Era el inspector Janvier. Al igual que el comisario, se había quitado la chaqueta, pero se había dejado la corbata, mientras que Maigret había prescindido de la suya.
—Di que pasen esto a máquina. Que me lo traigan para firmarlo en cuanto lo tengan. Quiero que Coméliau lo reciba esta misma tarde.
Era el 4 de agosto. Las ventanas estaban abiertas pero no refrescaba porque dejaban entrar un aire caliente que parecía emanar del asfalto reblandecido, de las piedras ardientes y del mismo Sena, que en cualquier momento empezaría a humear y borbotear como el agua hirviente al fuego.
En el pont Saint-Michel, los taxis y los autobuses no iban tan deprisa como de costumbre, parecían arrastrarse; no sólo los policías judiciales iban en mangas de camisa, también los hombres en las aceras llevaban las americanas colgadas del brazo, y hacía un momento que Maigret había visto a algunos en pantalón corto, como si estuvieran en la playa.
En París no debía de quedar más que una cuarta parte de la población, y seguramente todos pensaban con la misma nostalgia en los otros parisinos, que a esa misma hora tenían la suerte de estar jugando con las olas o pescando a la sombra en algún río apacible.
—¿Han llegado los de enfrente?
— Aún no los he visto.

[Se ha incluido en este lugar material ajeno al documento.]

## Reaction sequence 47
1) L-Glutamate <=> L-Glutamyl-tRNA(Glu). tRNA(Glu) + L-Glutamate + ATP <=> L-Glutamyl-tRNA(Glu) + Diphosphate + AMP (R05578, EC 6.1.1.17, 6.1.1.24). Catalysed by glutamyl-tRNA synthetase: gltX1 (MAMMFC1_00572), gltX2 (MAMMFC1_03220); nondiscriminating glutamyl-tRNA synthetase: gltX (MAMMFC1_02005).
2) L-Glutamyl-tRNA(Glu) <=> (S)-4-Amino-5-oxopentanoate. L-Glutamyl-tRNA(Glu) + NADPH + H+ <=> (S)-4-Amino-5-oxopentanoate + tRNA(Glu) + NADP+ (R04109, EC 1.2.1.70). Catalysed by glutamyl-tRNA reductase: hemA (MAMMFC1_00904).
3) (S)-4-Amino-5-oxopentanoate <=> 5-Aminolevulinate. 5-Aminolevulinate <=> (S)-4-Amino-5-oxopentanoate (R02272, EC 5.4.3.8). Catalysed by glutamate-1-semialdehyde 2,1-aminomutase: hemL (MAMMFC1_00899).
4) 5-Aminolevulinate <=> Porphobilinogen. 2 5-Aminolevulinate <=> Porphobilinogen + 2 H2O (R00036, EC 4.2.1.24). Catalysed by porphobilinogen synthase: hemB (MAMMFC1_00901).
5) Porphobilinogen <=> Hydroxymethylbilane. 4 Porphobilinogen + H2O <=> Hydroxymethylbilane + 4 Ammonia (R00084, EC 2.5.1.61). Catalysed by hydroxymethylbilane synthase: hemC (MAMMFC1_00903).
6) Hydroxymethylbilane <=> Uroporphyrinogen III. Hydroxymethylbilane <=> Uroporphyrinogen III + H2O (R03165, EC 4.2.1.75). Catalysed by uroporphyrinogen III methyltransferase / synthase: nasF.
7) Uroporphyrinogen III <=> Coproporphyrinogen III. Uroporphyrinogen III <=> Coproporphyrinogen III + 4 CO2 (R03197, EC 4.1.1.37). Catalysed by uroporphyrinogen decarboxylase: hemE_1 (MAMMFC1_00230), hemE_2 (MAMMFC1_01187), hemE_3 (MAMMFC1_01960), hemE_4 (MAMMFC1_04115), hemE_5 (MAMMFC1_04154).
8) Coproporphyrinogen III <=> Protoporphyrinogen IX. Reaction R03220 or R06895. No gene of this genome is placed on this step.
9) Protoporphyrinogen IX <=> Protoporphyrin. Reaction R03222 or R09489 or R12605. No gene of this genome is placed on this step.
10) Protoporphyrin <=> Heme. Reaction R00310. No gene of this genome is placed on this step.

Lapointe está vigilando.
Maigret se levantó como si hacerlo requiriese un gran esfuerzo, escogió una pipa, la vació, comenzó a llenarla, se dirigió por fin hacia una ventana y se quedó de pie, buscando con la mirada cierto café restaurante del quai des Grands-Augustins. La fachada estaba pintada de amarillo. Había que bajar dos escalones y seguro que dentro se estaba casi tan fresco como en una bodega. El mostrador todavía era un verdadero mostrador antiguo de estaño, había una pizarra en la pared donde figuraba el menú escrito con tiza y el interior siempre olía a calvados.
¡Hasta algunas cajas de los vendedores de libros usados en los muelles estaban cerradas con candados!

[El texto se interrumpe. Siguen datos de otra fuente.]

One subsystem of Lactobacillus_delbrueckii_subsp_bulgaricus_ATCC_BAA_365 (opencobra/cobratoolbox), a genome-scale metabolic model of Lactobacillus delbrueckii: 18 reactions and 2 genes.

reaction | equation | compartment | EC | gene rule | PMID
Hydrolysis of L-alanyl-L-aspartate | Water + L-alanyl-L-aspartate ⇌ L-aspartate(1-) + L-alanine | cytosol | - | 321956.5.peg.1150 or 321956.5.peg.440 | -
Hydrolysis of L-alanyl-L-glutamine | Water + L-alanyl-L-glutamine ⇌ L-alanine + L-glutamine | cytosol | - | 321956.5.peg.1150 or 321956.5.peg.440 | -
Hydrolysis of L-alanyl-L-glutamate | Water + L-alanyl-L-glutamate ⇌ L-glutamate(1-) + L-alanine | cytosol | - | 321956.5.peg.1150 or 321956.5.peg.440 | -
Hydrolysis of L-alanylglycine | Water + L-alanylglycine ⇌ L-alanine + Glycine | cytosol | - | 321956.5.peg.1150 or 321956.5.peg.440 | -
Hydrolysis of L-alanyl-L-histidine | Water + L-alanyl-L-histidine ⇌ L-alanine + L-histidine | cytosol | - | 321956.5.peg.1150 or 321956.5.peg.440 | -
Hydrolysis of L-alanyl-L-leucine | Water + L-alanyl-L-leucine ⇌ L-alanine + L-leucine | cytosol | - | 321956.5.peg.1150 or 321956.5.peg.440 | -
Hydrolysis of L-alanyl-L-threonine | Water + L-alanyl-L-threonine ⇌ L-alanine + L-threonine | cytosol | - | 321956.5.peg.1150 or 321956.5.peg.440 | -
Hydrolysis of L-methionyl-L-alanine | Water + L-methionyl-L-alanine ⇌ L-alanine + L-methionine | cytosol | - | 321956.5.peg.1150 or 321956.5.peg.440 | -
Hydrolysis of Glycyl-L-methionine | Water + Glycyl-L-methionine ⇌ Glycine + L-methionine | cytosol | - | 321956.5.peg.1150 or 321956.5.peg.440 | -
Hydrolysis of Glycyl-L-asparagine | Water + Glycyl-L-asparagine ⇌ Glycine + L-asparagine | cytosol | - | 321956.5.peg.1150 or 321956.5.peg.440 | -
Hydrolysis of Glycyl-L-aspartate | Water + Glycyl-L-aspartate ⇌ L-aspartate(1-) + Glycine | cytosol | - | 321956.5.peg.1150 or 321956.5.peg.440 | -
Hydrolysis of Glycyl-L-glutamine | Water + Glycyl-L-glutamine ⇌ L-glutamine + Glycine | cytosol | - | 321956.5.peg.1150 or 321956.5.peg.440 | -
Hydrolysis of Glycyl-L-glutamate | Water + Glycyl-L-glutamate ⇌ L-glutamate(1-) + Glycine | cytosol | - | 321956.5.peg.1150 or 321956.5.peg.440 | -
hydrolysis of Glycylleucine in the small intestine for cellular uptake | Water + Glycylleucine ⇌ Glycine + L-leucine | cytosol | 3.4.11.2 | 321956.5.peg.1150 or 321956.5.peg.440 | -
hydrolysis of glycylphenylalanine | Water + Glycylphenylalanine ⇌ Glycine + L-phenylalanine | cytosol | 3.4.11.2, 3.4.13 | 321956.5.peg.1150 or 321956.5.peg.440 | -
hydrolysis of Prolylglycine in the small intestine for cellular uptake | Water + Glycylproline ⇌ Glycine + L-proline | cytosol | 3.4.13.18 | 321956.5.peg.1150 or 321956.5.peg.440 | -
Hydrolysis of Glycyl-L-tyrosine | Water + Glycyl-L-tyrosine ⇌ Glycine + L-tyrosine | cytosol | - | 321956.5.peg.1150 or 321956.5.peg.440 | -
Gly-Cys aminopeptidase | Water + Gly-Cys → Glycine + L-cysteine | cytosol | - | 321956.5.peg.1150 or 321956.5.peg.440 | -

Genes: 321956.5.peg.1150, 321956.5.peg.440

Subsystem: Peptide metabolism
Taurine and hypotaurine metabolism - Bacillus sp. X1(2014)
KEGG pathway gst00430
Organism: Bacillus sp. X1(2014) (Prokaryotes > Bacteria > Bacilli > Bacillus)
Class: Metabolism > Metabolism of other amino acids

## Phosphate acetyltransferase-acetate kinase pathway, acetyl-CoA => acetate (module M00579, complete in this genome)
(1) Acetyl-CoA <=> Acetyl phosphate. Acetyl-CoA + Orthophosphate <=> CoA + Acetyl phosphate (R00230, EC 2.3.1.8). Catalysed by phosphate acetyltransferase: eutD (HW35_09395).
(2) Acetyl phosphate <=> Acetate. ATP + Acetate <=> ADP + Acetyl phosphate (R00315, EC 2.7.2.1). Catalysed by acetate kinase: HW35_05795.

## Further reactions
* L-Glutamate => 2-Oxoglutarate. L-Glutamate + NAD+ + H2O <=> 2-Oxoglutarate + Ammonia + NADH + H+ (R00243, EC 1.4.1.2). Catalysed by glutamate dehydrogenase: HW35_03475, HW35_01095.
* Taurine + Pyruvate <=> Sulfoacetaldehyde + L-Alanine (R05652, EC 2.6.1.77). Catalysed by taurine-pyruvate aminotransferase: HW35_01140.
* L-Alanine <=> Pyruvate. L-Alanine + NAD+ + H2O <=> Pyruvate + Ammonia + NADH + H+ (R00396, EC 1.4.1.1). Catalysed by alanine dehydrogenase: HW35_05760, HW35_14720.

## Modules complete in this genome
* Phosphate acetyltransferase-acetate kinase pathway, acetyl-CoA => acetate (M00579)
# Fatty acid degradation - Escherichia coli O18:K1 PMV-1 (ExPEC)
KEGG pathway ecoi00071
Organism: Escherichia coli O18:K1 PMV-1 (ExPEC) (Prokaryotes > Bacteria > Enterobacteria > Escherichia)
Class: Metabolism > Lipid metabolism

beta-Oxidation (module M00087, complete in this genome)
1. Palmitoyl-CoA => trans-Hexadec-2-enoyl-CoA. Palmitoyl-CoA + FAD <=> trans-Hexadec-2-enoyl-CoA + FADH2 (R01279, EC 1.3.99.-). Catalysed by acyl-CoA dehydrogenase: ECOPMV1_00253.
2. trans-Hexadec-2-enoyl-CoA <=> (S)-3-Hydroxyhexadecanoyl-CoA. (S)-3-Hydroxyhexadecanoyl-CoA <=> trans-Hexadec-2-enoyl-CoA + H2O (R04738, EC 4.2.1.17). Catalysed by 3-hydroxyacyl-CoA dehydrogenase / enoyl-CoA hydratase / 3-hydroxybutyryl-CoA epimerase: fadJ (ECOPMV1_02499); 3-hydroxyacyl-CoA dehydrogenase / enoyl-CoA hydratase / 3-hydroxybutyryl-CoA epimerase / enoyl-CoA isomerase: fadB (ECOPMV1_04204).
3. (S)-3-Hydroxyhexadecanoyl-CoA <=> 3-Oxopalmitoyl-CoA. (S)-3-Hydroxyhexadecanoyl-CoA + NAD+ <=> 3-Oxopalmitoyl-CoA + NADH + H+ (R04737, EC 1.1.1.35). Catalysed by 3-hydroxyacyl-CoA dehydrogenase / enoyl-CoA hydratase / 3-hydroxybutyryl-CoA epimerase: fadJ; 3-hydroxyacyl-CoA dehydrogenase / enoyl-CoA hydratase / 3-hydroxybutyryl-CoA epimerase / enoyl-CoA isomerase: fadB.
4. 3-Oxopalmitoyl-CoA <=> Tetradecanoyl-CoA + Acetyl-CoA. Tetradecanoyl-CoA + Acetyl-CoA <=> CoA + 3-Oxopalmitoyl-CoA (R03991, EC 2.3.1.16). Catalysed by acetyl-CoA acyltransferase: fadI (ECOPMV1_02500), fadA (ECOPMV1_04203).
5. Tetradecanoyl-CoA => trans-Tetradec-2-enoyl-CoA. Tetradecanoyl-CoA + FAD <=> trans-Tetradec-2-enoyl-CoA + FADH2 (R03990, EC 1.3.99.-). Catalysed by acyl-CoA dehydrogenase: ECOPMV1_00253.
6. trans-Tetradec-2-enoyl-CoA <=> (S)-3-Hydroxytetradecanoyl-CoA. (S)-3-Hydroxytetradecanoyl-CoA <=> trans-Tetradec-2-enoyl-CoA + H2O (R04740, EC 4.2.1.17). Catalysed by 3-hydroxyacyl-CoA dehydrogenase / enoyl-CoA hydratase / 3-hydroxybutyryl-CoA epimerase: fadJ; 3-hydroxyacyl-CoA dehydrogenase / enoyl-CoA hydratase / 3-hydroxybutyryl-CoA epimerase / enoyl-CoA isomerase: fadB.
7. (S)-3-Hydroxytetradecanoyl-CoA <=> 3-Oxotetradecanoyl-CoA. (S)-3-Hydroxytetradecanoyl-CoA + NAD+ <=> 3-Oxotetradecanoyl-CoA + NADH (R04739, EC 1.1.1.35). Catalysed by 3-hydroxyacyl-CoA dehydrogenase / enoyl-CoA hydratase / 3-hydroxybutyryl-CoA epimerase: fadJ; 3-hydroxyacyl-CoA dehydrogenase / enoyl-CoA hydratase / 3-hydroxybutyryl-CoA epimerase / enoyl-CoA isomerase: fadB.
8. 3-Oxotetradecanoyl-CoA <=> Lauroyl-CoA + Acetyl-CoA. Lauroyl-CoA + Acetyl-CoA <=> CoA + 3-Oxotetradecanoyl-CoA (R03858, EC 2.3.1.16). Catalysed by acetyl-CoA acyltransferase: fadI, fadA.
9. Lauroyl-CoA => 2-trans-Dodecenoyl-CoA. Lauroyl-CoA + FAD <=> 2-trans-Dodecenoyl-CoA + FADH2 (R03857, EC 1.3.99.-). Catalysed by acyl-CoA dehydrogenase: ECOPMV1_00253.
10. 2-trans-Dodecenoyl-CoA <=> (S)-3-Hydroxydodecanoyl-CoA. (S)-3-Hydroxydodecanoyl-CoA <=> 2-trans-Dodecenoyl-CoA + H2O (R04170, EC 4.2.1.17). Catalysed by 3-hydroxyacyl-CoA dehydrogenase / enoyl-CoA hydratase / 3-hydroxybutyryl-CoA epimerase: fadJ; 3-hydroxyacyl-CoA dehydrogenase / enoyl-CoA hydratase / 3-hydroxybutyryl-CoA epimerase / enoyl-CoA isomerase: fadB.
11. (S)-3-Hydroxydodecanoyl-CoA <=> 3-Oxododecanoyl-CoA. (S)-3-Hydroxydodecanoyl-CoA + NAD+ <=> 3-Oxododecanoyl-CoA + NADH + H+ (R04741, EC 1.1.1.35). Catalysed by 3-hydroxyacyl-CoA dehydrogenase / enoyl-CoA hydratase / 3-hydroxybutyryl-CoA epimerase: fadJ; 3-hydroxyacyl-CoA dehydrogenase / enoyl-CoA hydratase / 3-hydroxybutyryl-CoA epimerase / enoyl-CoA isomerase: fadB.
12. 3-Oxododecanoyl-CoA <=> Decanoyl-CoA + Acetyl-CoA. Decanoyl-CoA + Acetyl-CoA <=> CoA + 3-Oxododecanoyl-CoA (R04742, EC 2.3.1.16). Catalysed by acetyl-CoA acyltransferase: fadI, fadA.
13. Decanoyl-CoA => trans-Dec-2-enoyl-CoA. Decanoyl-CoA + FAD <=> trans-Dec-2-enoyl-CoA + FADH2 (R04754, EC 1.3.99.-). Catalysed by acyl-CoA dehydrogenase: ECOPMV1_00253.
14. trans-Dec-2-enoyl-CoA <=> (S)-Hydroxydecanoyl-CoA. (S)-Hydroxydecanoyl-CoA <=> trans-Dec-2-enoyl-CoA + H2O (R04744, EC 4.2.1.17). Catalysed by 3-hydroxyacyl-CoA dehydrogenase / enoyl-CoA hydratase / 3-hydroxybutyryl-CoA epimerase: fadJ; 3-hydroxyacyl-CoA dehydrogenase / enoyl-CoA hydratase / 3-hydroxybutyryl-CoA epimerase / enoyl-CoA isomerase: fadB.
15. (S)-Hydroxydecanoyl-CoA <=> 3-Oxodecanoyl-CoA. Reaction R04743. No gene of this genome is placed on this step.
16. 3-Oxodecanoyl-CoA <=> Octanoyl-CoA + Acetyl-CoA. Octanoyl-CoA + Acetyl-CoA <=> CoA + 3-Oxodecanoyl-CoA (R03778, EC 2.3.1.16). Catalysed by acetyl-CoA acyltransferase: fadI, fadA.
17. Octanoyl-CoA => trans-Oct-2-enoyl-CoA. Octanoyl-CoA + FAD <=> trans-Oct-2-enoyl-CoA + FADH2 (R03777, EC 1.3.99.-). Catalysed by acyl-CoA dehydrogenase: ECOPMV1_00253.
18. trans-Oct-2-enoyl-CoA <=> (S)-3-Hydroxyoctanoyl-CoA. (S)-3-Hydroxyoctanoyl-CoA <=> trans-Oct-2-enoyl-CoA + H2O (R04746, EC 4.2.1.17). Catalysed by 3-hydroxyacyl-CoA dehydrogenase / enoyl-CoA hydratase / 3-hydroxybutyryl-CoA epimerase: fadJ; 3-hydroxyacyl-CoA dehydrogenase / enoyl-CoA hydratase / 3-hydroxybutyryl-CoA epimerase / enoyl-CoA isomerase: fadB.
19. (S)-3-Hydroxyoctanoyl-CoA <=> 3-Oxooctanoyl-CoA. (S)-3-Hydroxyoctanoyl-CoA + NAD+ <=> 3-Oxooctanoyl-CoA + NADH + H+ (R04745, EC 1.1.1.35). Catalysed by 3-hydroxyacyl-CoA dehydrogenase / enoyl-CoA hydratase / 3-hydroxybutyryl-CoA epimerase: fadJ; 3-hydroxyacyl-CoA dehydrogenase / enoyl-CoA hydratase / 3-hydroxybutyryl-CoA epimerase / enoyl-CoA isomerase: fadB.
20. 3-Oxooctanoyl-CoA <=> Hexanoyl-CoA + Acetyl-CoA. Hexanoyl-CoA + Acetyl-CoA <=> CoA + 3-Oxooctanoyl-CoA (R04747, EC 2.3.1.16). Catalysed by acetyl-CoA acyltransferase: fadI, fadA.
21. Hexanoyl-CoA => trans-Hex-2-enoyl-CoA. Hexanoyl-CoA + FAD <=> trans-Hex-2-enoyl-CoA + FADH2 (R04751, EC 1.3.99.-). Catalysed by acyl-CoA dehydrogenase: ECOPMV1_00253.
22. trans-Hex-2-enoyl-CoA <=> (S)-Hydroxyhexanoyl-CoA. (S)-Hydroxyhexanoyl-CoA <=> trans-Hex-2-enoyl-CoA + H2O (R04749, EC 4.2.1.17). Catalysed by 3-hydroxyacyl-CoA dehydrogenase / enoyl-CoA hydratase / 3-hydroxybutyryl-CoA epimerase: fadJ; 3-hydroxyacyl-CoA dehydrogenase / enoyl-CoA hydratase / 3-hydroxybutyryl-CoA epimerase / enoyl-CoA isomerase: fadB.
23. (S)-Hydroxyhexanoyl-CoA <=> 3-Oxohexanoyl-CoA. (S)-Hydroxyhexanoyl-CoA + NAD+ <=> 3-Oxohexanoyl-CoA + NADH + H+ (R04748, EC 1.1.1.35). Catalysed by 3-hydroxyacyl-CoA dehydrogenase / enoyl-CoA hydratase / 3-hydroxybutyryl-CoA epimerase: fadJ; 3-hydroxyacyl-CoA dehydrogenase / enoyl-CoA hydratase / 3-hydroxybutyryl-CoA epimerase / enoyl-CoA isomerase: fadB.
24. 3-Oxohexanoyl-CoA <=> Butanoyl-CoA + Acetyl-CoA. Acetyl-CoA + Butanoyl-CoA <=> CoA + 3-Oxohexanoyl-CoA (R01177, EC 2.3.1.16, 2.3.1.9). Catalysed by acetyl-CoA C-acetyltransferase: thlA_1 (ECOPMV1_02386), thlA_2 (ECOPMV1_03134); acetyl-CoA acyltransferase: fadI, fadA.
25. Butanoyl-CoA => Crotonoyl-CoA. Butanoyl-CoA + FAD <=> FADH2 + Crotonoyl-CoA (R01175, EC 1.3.99.-). Catalysed by acyl-CoA dehydrogenase: ECOPMV1_00253.
26. Crotonoyl-CoA <=> (S)-3-Hydroxybutanoyl-CoA. (S)-3-Hydroxybutanoyl-CoA <=> Crotonoyl-CoA + H2O (R03026, EC 4.2.1.17). Catalysed by 3-hydroxyacyl-CoA dehydrogenase / enoyl-CoA hydratase / 3-hydroxybutyryl-CoA epimerase: fadJ; 3-hydroxyacyl-CoA dehydrogenase / enoyl-CoA hydratase / 3-hydroxybutyryl-CoA epimerase / enoyl-CoA isomerase: fadB.
27. (S)-3-Hydroxybutanoyl-CoA <=> Acetoacetyl-CoA. (S)-3-Hydroxybutanoyl-CoA + NAD+ <=> Acetoacetyl-CoA + NADH + H+ (R01975, EC 1.1.1.35). Catalysed by 3-hydroxyacyl-CoA dehydrogenase / enoyl-CoA hydratase / 3-hydroxybutyryl-CoA epimerase: fadJ; 3-hydroxyacyl-CoA dehydrogenase / enoyl-CoA hydratase / 3-hydroxybutyryl-CoA epimerase / enoyl-CoA isomerase: fadB.
28. Acetoacetyl-CoA <=> Acetyl-CoA. 2 Acetyl-CoA <=> CoA + Acetoacetyl-CoA (R00238, EC 2.3.1.16, 2.3.1.9). Catalysed by acetyl-CoA C-acetyltransferase: thlA_1, thlA_2; acetyl-CoA acyltransferase: fadI, fadA.

Further reactions
- (S)-3-Hydroxybutanoyl-CoA <=> (R)-3-Hydroxybutanoyl-CoA (R03276, EC 5.1.2.3). Catalysed by 3-hydroxyacyl-CoA dehydrogenase / enoyl-CoA hydratase / 3-hydroxybutyryl-CoA epimerase: fadJ; 3-hydroxyacyl-CoA dehydrogenase / enoyl-CoA hydratase / 3-hydroxybutyryl-CoA epimerase / enoyl-CoA isomerase: fadB.
- Acyl-carrier protein + Long-chain fatty acid <=> Long-chain acyl-[acyl-carrier protein]. ATP + Long-chain fatty acid + Acyl-carrier protein <=> AMP + Diphosphate + Long-chain acyl-[acyl-carrier protein] (R01406, EC 6.2.1.20). Catalysed by acyl-[acyl-carrier-protein]-phospholipid O-acyltransferase / long-chain-fatty-acid--[acyl-carrier-protein] ligase: aas (ECOPMV1_03124).
- cis,cis-3,6-Dodecadienoyl-CoA <=> trans,cis-Lauro-2,6-dienoyl-CoA (R04756, EC 5.3.3.8). Catalysed by 3-hydroxyacyl-CoA dehydrogenase / enoyl-CoA hydratase / 3-hydroxybutyryl-CoA epimerase / enoyl-CoA isomerase: fadB.
- Primary alcohol <=> Aldehyde. Primary alcohol + NAD+ <=> Aldehyde + NADH + H+ (R00623, EC 1.1.1.1). Catalysed by S-(hydroxymethyl)glutathione dehydrogenase / alcohol dehydrogenase: frmA (ECOPMV1_00350); acetaldehyde dehydrogenase / alcohol dehydrogenase: adhE_1 (ECOPMV1_01372); alcohol dehydrogenase, propanol-preferring: adhP (ECOPMV1_01618); alcohol dehydrogenase: adhB (ECOPMV1_03925).

Modules complete in this genome
- beta-Oxidation (M00087)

Permaneció inmóvil cuatro o cinco minutos, aspirando su pipa, vio pararse un taxi no lejos del pequeño restaurante, bajaron tres hombres y se dirigieron hacia los escalones. La más familiar de las tres siluetas era la de Lognon, el inspector del distrito XVIII, que de lejos aún parecía más bajo y delgado, a quien Maigret veía por primera vez tocado con sombrero de paja.
¿Qué beberían los tres hombres? Cerveza, seguro.
Maigret empujó la puerta del despacho de los inspectores, donde reinaba el mismo ambiente perezoso que en el resto de la ciudad.
—¿El Barón está en el pasillo?
—Desde hace media hora, jefe.
—¿No hay más periodistas?
—Acaba de llegar Rougin.
—¿Fotógrafos?
—Sólo uno.
También el largo pasillo de la Policía Judicial estaba casi vacío, con no más de dos o tres personas esperando delante de la puerta de unos colegas de Maigret. A petición de éste, Bodard, de la Sección Financiera, había citado para las cuatro al hombre del que hablaban todos los días los periódicos, un tal Max Bernat, que dos semanas antes era un desconocido y de repente se había convertido en protagonista del último escándalo financiero en el que había miles de millones en juego.
Maigret no tenía nada que ver con Bernat. En el estado actual de la investigación, Bodard no tenía nada que preguntarle. Pero como Bodard había anunciado descuidadamente que ese día vería al estafador a las cuatro, en el pasillo había por lo menos dos periodistas de la sección de sucesos y un fotógrafo. No se moverían de allí hasta el final del interrogatorio. Y si se extendía el rumor de que Max Bernat estaba en la sede de la Policía Judicial en quai des Orfèvres, tal vez incluso llegase alguno más.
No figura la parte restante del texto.